As discussed above, the inflammatory cascade, undoubtedly, was one of the predominately causes for the secondary brain injury following ICH. Thus, targeting the immune responses by early intervention and treatment could be beneficial to the patients. Moreover, the late phase of recovery treatment also has a critical role for the ICH patients [3133], and this may mainly ascribe to the neurogenesis after brain damage. Increasing evidence shows that neurogenesis is existing in the adult human brain [34, 35]. ICH induces neurogenesis in the adult human brain [35], which may be attributed to producing inflammatory cytokines, such as IL-6 to promote neuronal survival and axonal regeneration [36, 37]. Similarly, the Notch1 signaling is involved in neurogenesis after stroke [38], and neuroinflammation triggered by β-glucan/dectin-1 signaling enables CNS axon regeneration, suggesting that innate immunity has the ability to enable repair of injured CNS neurons [39]. Moreover, the gp130-Src-YAP signaling activated by IL-6 has also shown to promote epithelial cell proliferation [40]. Overall, the role of inflammation implicated in cell regenesis is critically important. Hence, keeping a certain degree of inflammation milieu in the late stage of ICH, rather than complete blockade, may be helpful to promote the stroke patient’s recovery.

Conclusions

Excessive inflammatory responses, both central and peripheral inflammation, contribute to brain injury following ICH, while modest inflammation promotes the neurogenesis.
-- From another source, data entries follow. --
Pathway figure: Working models for how c-di-GMP influences flagellar function
Paper: Get the Message Out: Cyclic-Di-GMP Regulates Multiple Levels of Flagellum-Based Motility . Alan J. Wolfe, et al. J Bacteriol. 2008 Jan;190(2):463-475. PMC2223684, FIG. 6
Candidate Homo sapiens genes, from OCR of the figure and alias matching: PDE2A, PDE7B, SSPN, UTRN, PDE9A, SGCE, SGCZ, DAG1, DTNB, PDE3B, FLII, NOS1, SNTA1, SNTG1, SNTG2, SNTB1, SGCB, PDE8A, PDE1B, PDE6B, DTNA, PDE4D, PDE8B, DMD, SGCA, SGCD, PDE10A, PDE11A, PDE4A, PDE3A, PDE4B, PDE6A, PDE6C, PDE4C, PDE1C, PDE7A, PDE1A

Caption: Working models for how c-di-GMP influences flagellar function. (A) YhjH/YcgR model for E. coli and S. enterica. (Label 1) The PDE YhjH and an unidentified DGC set the steady-state levels of c-di-GMP, which (label 2) binds to YcgR. (Label 3) This complex interferes with the ability of cells to properly insert the MotAB energy transduction complex next to the switching device component FliG in the completed basal body, resulting in (label 4) paralyzed flagella. (Label 5) The nucleoid protein H-NS antagonizes this effect by stabilizing the FliG-MotA interaction. The net effect of YcgR activity is to impair rotation, an activity opposed by YhjH. (B) DgcA/DgrAB model for C. crescentus. (Label 1) The DGC DgcA and an unidentified PDE set the steady-state levels of c-di-GMP, which (label 2) binds to DgrA and DgrB. (Label 3) Overexpression of DgrA decreases the steady-state levels of FliL. (Label 4) Since fliL mutants assemble paralyzed flagella, FliL may be integral to DgrA-dependent inhibition of rotation. (Label 5) Like DgrA, overexpression of DgrB inhibits flagellar rotation although it has no effect on FliL. The net effect of DgcA, DgrA, and DgrB is to impair rotation. (C) SadC-BifA model for P. aeruginosa. (Label 1) The DGC SadC and the PDE BifA set the steady-state levels of c-di-GMP, which (label 2) modulates the activity of SadB via a presently unknown mechanism. Also not understood is how SadB influences the activity of (label 3) PelA and the rest of the EPS biosynthetic pathway or (label 4) the methylation state of the chemoreceptor PilJ or (label 5) how PilJ controls the reversal rate, a process that also includes the energy transduction complexes MotAB and MotCD. The net result of SadC and SadB activity is to decrease the reversals necessary for swarming. l-di-GMP, linear diguanylate.
Organism: Homo sapiens

Complexes listed under this subunit:
- [this subunit] x2 [PDB; PDB:7lgc]

Subunit: MOAP1
intra Golgi vesicle-mediated transport (GO:0006891) (partial). RETROGRADE
Organism: Schizosaccharomyces pombe
Type: Gene Ontology causal activity model
Gene products: cog1, cog2, cog3, cog4, cog5, cog6, cog8, coy1, gos1, ryh1, sed5

Activities in causal order:
1. activity of coy1 [GO_REF:0000015]
   occurs in: Golgi membrane [GO_REF:0000002, GO_REF:0000024]
   part of: intra-Golgi vesicle-mediated transport [GO_REF:0000002]
   is constitutively upstream of step 4 (sed5 SNAP receptor activity) [GO_REF:0000015]; step 2 (COG complex molecular adaptor activity) [GO_REF:0000015]

2. molecular adaptor activity, enabled by COG complex (made of cog1, cog2, cog3, cog4, cog5, cog6, cog8)
   occurs in: cis-Golgi network
   part of: inter-Golgi cisterna vesicle-mediated transport
   is constitutively upstream of step 3 (gos1 SNAP receptor activity)

3. SNAP receptor activity, enabled by gos1 [GO_REF:0000033]
   occurs in: Golgi medial cisterna [GO_REF:0000033]
   part of: inter-Golgi cisterna vesicle-mediated transport [GO_REF:0000033]
   provides input for step 4 (sed5 SNAP receptor activity) [GO_REF:0000033]

4. SNAP receptor activity, enabled by sed5 [GO_REF:0000033]
   occurs in: cis-Golgi network
   part of: vesicle-mediated transport [GO_REF:0000002, GO_REF:0000117]

5. GTPase activity, enabled by ryh1 [GO_REF:0000002, PMID 20623139]
   occurs in: Golgi apparatus [GO_REF:0000033]
   part of: intra-Golgi vesicle-mediated transport [GO_REF:0000033]
CCR8: innate immunity interactions
Curated in InnateDB. Organism: Homo sapiens.

CCR8 interacts with CCL1 (physical association). experimental interaction detection, PMID 9211859; experimental interaction detection, PMID 9469461; biochemical, PMID 11470772; biochemical, PMID 10910894; competition binding, B cell, PMID 9211859
CCR8 interacts with CCL18 (physical association). competition binding, pre-B-I cell, lymphoid tissue, PMID 23999500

Therefore, finding out the critical targets that initiate the inflammatory cascade and giving more attention to regulating the peripheral inflammation will provide a more clear inflammatory profile to achieve better therapeutic effects for ICH. In addition, we have demonstrated that SsnB, as a Chinese herb monomer, can not only inhibit the central but also the peripheral TLRs signaling to reduce the upstream inflammatory events that caused brain injury; meanwhile, it would not change the blood immune cell quantities which avoid increasing infection risk. So, it may have a better application prospect for the ICH treatment. However, further study should perform to investigate the clinical effects of SsnB in the ICH patients, in particular, targeting the inflammatory cascade in the early stage to reduce secondary brain injury and keeping a modest inflammation milieu in the late stage to promote neurogenesis and recovery. Therefore, seeking an appropriate treatment time window for the ICH treatment may provide a better therapeutic strategy.